> _REQUIRED ACTION_: Check every line below for the word "Modeling" and copy each one that has it.

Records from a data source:
Segment Open

Transport in Rhodotorula toruloides NP11 (part 6 of 8)
Subsystem of Rhodosporidium toruloides-GEM_v1.3.0 (ranaabarghout/kinGEMs), a genome-scale metabolic model of Rhodotorula toruloides NP11. It holds 1567 reactions and 129 genes.
The model file names no subsystems; reactions are grouped by the subsystem or pathway that their identifiers have in BiGG, VMH, KEGG or MetaCyc.

- cerotic acid [cell envelope] → cerotic acid [endoplasmic reticulum membrane]. cerotic acid transport, cell envelope-ER membrane, no gene assigned. Modeling reaction required for intercellular transport, gene unknown
- triglyceride (1-16:0, 2-18:1, 3-16:0) [endoplasmic reticulum membrane] → triglyceride (1-16:0, 2-18:1, 3-16:0) [lipid particle]. TAG (1-16:0, 2-18:1, 3-16:0) transport, ER membrane-lipid particle, no gene assigned.
- triglyceride (1-16:0, 2-18:1, 3-16:0) [lipid particle] → triglyceride (1-16:0, 2-18:1, 3-16:0) [endoplasmic reticulum membrane]. r_3701_reverse, no gene assigned.
- triglyceride (1-16:0, 2-18:1, 3-16:0) [endoplasmic reticulum membrane] → 0.83335 triglyceride backbone [cytoplasm] + 0.51284 C16:0 chain [cytoplasm] + 0.28246 C18:1 chain [cytoplasm]. triglyceride (1-16:0, 2-18:1, 3-16:0) [endoplasmic reticulum membrane] SLIME rxn, no gene assigned.
- triglyceride backbone [cytoplasm] → triglyceride backbone [endoplasmic reticulum membrane]. r_4038_reverse, no gene assigned.
- triglyceride backbone [endoplasmic reticulum membrane] → triglyceride backbone [cytoplasm]. triglyceride transport, ER membrane-cytoplasm, no gene assigned. Modeling reaction required for intercellular transport, gene unknown
- triglyceride (1-16:0, 2-18:1, 3-18:0) [endoplasmic reticulum membrane] → triglyceride (1-16:0, 2-18:1, 3-18:0) [lipid particle]. TAG (1-16:0, 2-18:1, 3-18:0) transport, ER membrane-lipid particle, no gene assigned.
- triglyceride (1-16:0, 2-18:1, 3-18:0) [lipid particle] → triglyceride (1-16:0, 2-18:1, 3-18:0) [endoplasmic reticulum membrane]. r_3703_reverse, no gene assigned.
- triglyceride (1-16:0, 2-18:1, 3-18:0) [endoplasmic reticulum membrane] → 0.86141 triglyceride backbone [cytoplasm] + 0.25642 C16:0 chain [cytoplasm] + 0.28448 C18:0 chain [cytoplasm] + 0.28246 C18:1 chain [cytoplasm]. triglyceride (1-16:0, 2-18:1, 3-18:0) [endoplasmic reticulum membrane] SLIME rxn, no gene assigned.
- triglyceride (1-16:0, 2-18:1, 3-18:1) [endoplasmic reticulum membrane] → triglyceride (1-16:0, 2-18:1, 3-18:1) [lipid particle]. TAG (1-16:0, 2-18:1, 3-18:1) transport, ER membrane-lipid particle, no gene assigned.
- triglyceride (1-16:0, 2-18:1, 3-18:1) [lipid particle] → triglyceride (1-16:0, 2-18:1, 3-18:1) [endoplasmic reticulum membrane]. r_3704_reverse, no gene assigned.
- triglyceride (1-16:0, 2-18:1, 3-18:1) [endoplasmic reticulum membrane] → 0.85939 triglyceride backbone [cytoplasm] + 0.25642 C16:0 chain [cytoplasm] + 0.56492 C18:1 chain [cytoplasm]. triglyceride (1-16:0, 2-18:1, 3-18:1) [endoplasmic reticulum membrane] SLIME rxn, no gene assigned.
- triglyceride (1-18:0, 2-18:1, 3-16:0) [endoplasmic reticulum membrane] → triglyceride (1-18:0, 2-18:1, 3-16:0) [lipid particle]. TAG (1-18:0, 2-18:1, 3-16:0) transport, ER membrane-lipid particle, no gene assigned.
- triglyceride (1-18:0, 2-18:1, 3-16:0) [lipid particle] → triglyceride (1-18:0, 2-18:1, 3-16:0) [endoplasmic reticulum membrane]. r_3709_reverse, no gene assigned.
- triglyceride (1-18:0, 2-18:1, 3-16:0) [endoplasmic reticulum membrane] → 0.86141 triglyceride backbone [cytoplasm] + 0.25642 C16:0 chain [cytoplasm] + 0.28448 C18:0 chain [cytoplasm] + 0.28246 C18:1 chain [cytoplasm]. triglyceride (1-18:0, 2-18:1, 3-16:0) [endoplasmic reticulum membrane] SLIME rxn, no gene assigned.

Segment Closed

> _SOLUTION TO THIS EXERCISE_:
- cerotic acid [cell envelope] → cerotic acid [endoplasmic reticulum membrane]. cerotic acid transport, cell envelope-ER membrane, no gene assigned. Modeling reaction required for intercellular transport, gene unknown
- triglyceride backbone [endoplasmic reticulum membrane] → triglyceride backbone [cytoplasm]. triglyceride transport, ER membrane-cytoplasm, no gene assigned. Modeling reaction required for intercellular transport, gene unknown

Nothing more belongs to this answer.